- TASK ITEM -
Using the entries that follow, write out the line containing "D-mannose-6-phosphate aldose-ketose-isomerase |", the line containing "agri_rxn90019_c0: folate ABC", and every line between them, exactly and nothing else.

MATERIALS PROVIDED Start Marker

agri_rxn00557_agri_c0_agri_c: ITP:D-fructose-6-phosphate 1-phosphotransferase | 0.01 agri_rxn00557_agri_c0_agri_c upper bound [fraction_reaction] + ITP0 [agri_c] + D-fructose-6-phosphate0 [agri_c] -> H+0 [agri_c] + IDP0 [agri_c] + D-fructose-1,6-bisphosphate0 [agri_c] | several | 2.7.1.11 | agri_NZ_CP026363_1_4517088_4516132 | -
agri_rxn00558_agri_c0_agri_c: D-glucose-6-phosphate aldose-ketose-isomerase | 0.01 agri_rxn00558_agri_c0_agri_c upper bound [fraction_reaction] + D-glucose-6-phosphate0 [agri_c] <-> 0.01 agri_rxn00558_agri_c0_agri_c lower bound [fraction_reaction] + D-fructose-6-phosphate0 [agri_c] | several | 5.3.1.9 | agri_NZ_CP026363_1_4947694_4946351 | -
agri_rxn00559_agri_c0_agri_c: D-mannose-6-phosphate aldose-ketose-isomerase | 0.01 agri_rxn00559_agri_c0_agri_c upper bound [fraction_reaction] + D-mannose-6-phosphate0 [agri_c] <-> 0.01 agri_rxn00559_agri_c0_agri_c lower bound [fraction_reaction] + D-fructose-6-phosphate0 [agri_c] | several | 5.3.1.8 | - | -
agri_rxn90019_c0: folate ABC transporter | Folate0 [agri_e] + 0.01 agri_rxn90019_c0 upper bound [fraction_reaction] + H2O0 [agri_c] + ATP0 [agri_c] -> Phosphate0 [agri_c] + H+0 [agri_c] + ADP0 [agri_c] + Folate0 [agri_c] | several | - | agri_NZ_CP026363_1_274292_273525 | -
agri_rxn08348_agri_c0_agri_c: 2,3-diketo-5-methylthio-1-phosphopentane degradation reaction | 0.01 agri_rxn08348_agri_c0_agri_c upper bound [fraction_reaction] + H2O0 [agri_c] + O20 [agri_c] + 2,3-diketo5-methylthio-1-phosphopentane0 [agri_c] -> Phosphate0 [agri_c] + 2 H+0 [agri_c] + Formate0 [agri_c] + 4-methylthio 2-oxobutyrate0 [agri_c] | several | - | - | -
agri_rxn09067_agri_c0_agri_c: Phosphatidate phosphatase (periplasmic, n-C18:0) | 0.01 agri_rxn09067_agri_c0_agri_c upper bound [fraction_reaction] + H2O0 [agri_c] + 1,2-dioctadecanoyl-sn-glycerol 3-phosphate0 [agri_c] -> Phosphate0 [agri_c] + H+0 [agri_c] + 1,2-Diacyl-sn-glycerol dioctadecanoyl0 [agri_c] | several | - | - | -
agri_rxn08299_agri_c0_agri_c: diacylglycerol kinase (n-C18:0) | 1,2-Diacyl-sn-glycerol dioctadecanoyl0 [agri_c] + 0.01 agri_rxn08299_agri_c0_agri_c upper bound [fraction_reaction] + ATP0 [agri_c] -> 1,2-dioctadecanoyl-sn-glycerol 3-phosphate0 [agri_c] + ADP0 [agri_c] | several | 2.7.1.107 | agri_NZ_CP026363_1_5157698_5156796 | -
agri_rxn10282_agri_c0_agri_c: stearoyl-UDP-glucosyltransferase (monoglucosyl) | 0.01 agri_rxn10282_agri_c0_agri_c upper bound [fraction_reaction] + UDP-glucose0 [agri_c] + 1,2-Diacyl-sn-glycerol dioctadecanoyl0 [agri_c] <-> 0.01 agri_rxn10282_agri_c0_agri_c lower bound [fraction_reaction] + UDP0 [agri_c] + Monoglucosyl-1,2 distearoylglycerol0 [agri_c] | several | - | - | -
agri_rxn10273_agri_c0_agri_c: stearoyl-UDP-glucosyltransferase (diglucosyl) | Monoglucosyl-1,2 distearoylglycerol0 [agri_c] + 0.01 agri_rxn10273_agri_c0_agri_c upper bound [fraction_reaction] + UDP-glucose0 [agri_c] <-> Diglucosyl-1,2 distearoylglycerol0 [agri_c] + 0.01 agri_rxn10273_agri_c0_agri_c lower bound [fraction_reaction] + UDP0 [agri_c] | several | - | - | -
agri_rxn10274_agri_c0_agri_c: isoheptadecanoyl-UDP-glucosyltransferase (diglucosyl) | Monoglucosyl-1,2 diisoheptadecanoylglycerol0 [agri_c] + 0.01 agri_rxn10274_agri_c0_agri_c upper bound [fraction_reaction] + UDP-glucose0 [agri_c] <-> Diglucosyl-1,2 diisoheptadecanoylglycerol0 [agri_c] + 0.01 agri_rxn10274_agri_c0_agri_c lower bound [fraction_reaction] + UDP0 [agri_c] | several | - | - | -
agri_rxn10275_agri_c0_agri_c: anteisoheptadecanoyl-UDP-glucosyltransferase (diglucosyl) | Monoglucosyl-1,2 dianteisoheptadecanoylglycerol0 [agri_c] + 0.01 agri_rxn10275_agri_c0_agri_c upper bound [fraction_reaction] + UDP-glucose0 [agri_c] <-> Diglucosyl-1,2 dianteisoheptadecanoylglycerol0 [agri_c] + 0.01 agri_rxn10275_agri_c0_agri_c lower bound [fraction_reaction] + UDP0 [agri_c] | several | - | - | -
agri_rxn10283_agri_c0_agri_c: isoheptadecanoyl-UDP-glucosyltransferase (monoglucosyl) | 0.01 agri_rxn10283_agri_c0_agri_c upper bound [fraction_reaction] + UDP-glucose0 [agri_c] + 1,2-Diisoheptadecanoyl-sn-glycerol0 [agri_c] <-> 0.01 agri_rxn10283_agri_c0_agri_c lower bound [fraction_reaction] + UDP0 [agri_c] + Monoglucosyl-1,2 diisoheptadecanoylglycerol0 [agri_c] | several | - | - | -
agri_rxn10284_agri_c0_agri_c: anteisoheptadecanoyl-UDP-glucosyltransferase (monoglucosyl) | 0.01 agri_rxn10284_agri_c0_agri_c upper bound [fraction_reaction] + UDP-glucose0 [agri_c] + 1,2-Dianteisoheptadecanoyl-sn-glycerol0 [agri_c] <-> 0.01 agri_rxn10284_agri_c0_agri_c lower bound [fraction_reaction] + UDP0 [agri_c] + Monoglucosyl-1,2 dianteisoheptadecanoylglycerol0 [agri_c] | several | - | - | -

MATERIALS PROVIDED End Marker

- SOLVED EXERCISE -
agri_rxn00559_agri_c0_agri_c: D-mannose-6-phosphate aldose-ketose-isomerase | 0.01 agri_rxn00559_agri_c0_agri_c upper bound [fraction_reaction] + D-mannose-6-phosphate0 [agri_c] <-> 0.01 agri_rxn00559_agri_c0_agri_c lower bound [fraction_reaction] + D-fructose-6-phosphate0 [agri_c] | several | 5.3.1.8 | - | -
agri_rxn90019_c0: folate ABC transporter | Folate0 [agri_e] + 0.01 agri_rxn90019_c0 upper bound [fraction_reaction] + H2O0 [agri_c] + ATP0 [agri_c] -> Phosphate0 [agri_c] + H+0 [agri_c] + ADP0 [agri_c] + Folate0 [agri_c] | several | - | agri_NZ_CP026363_1_274292_273525 | -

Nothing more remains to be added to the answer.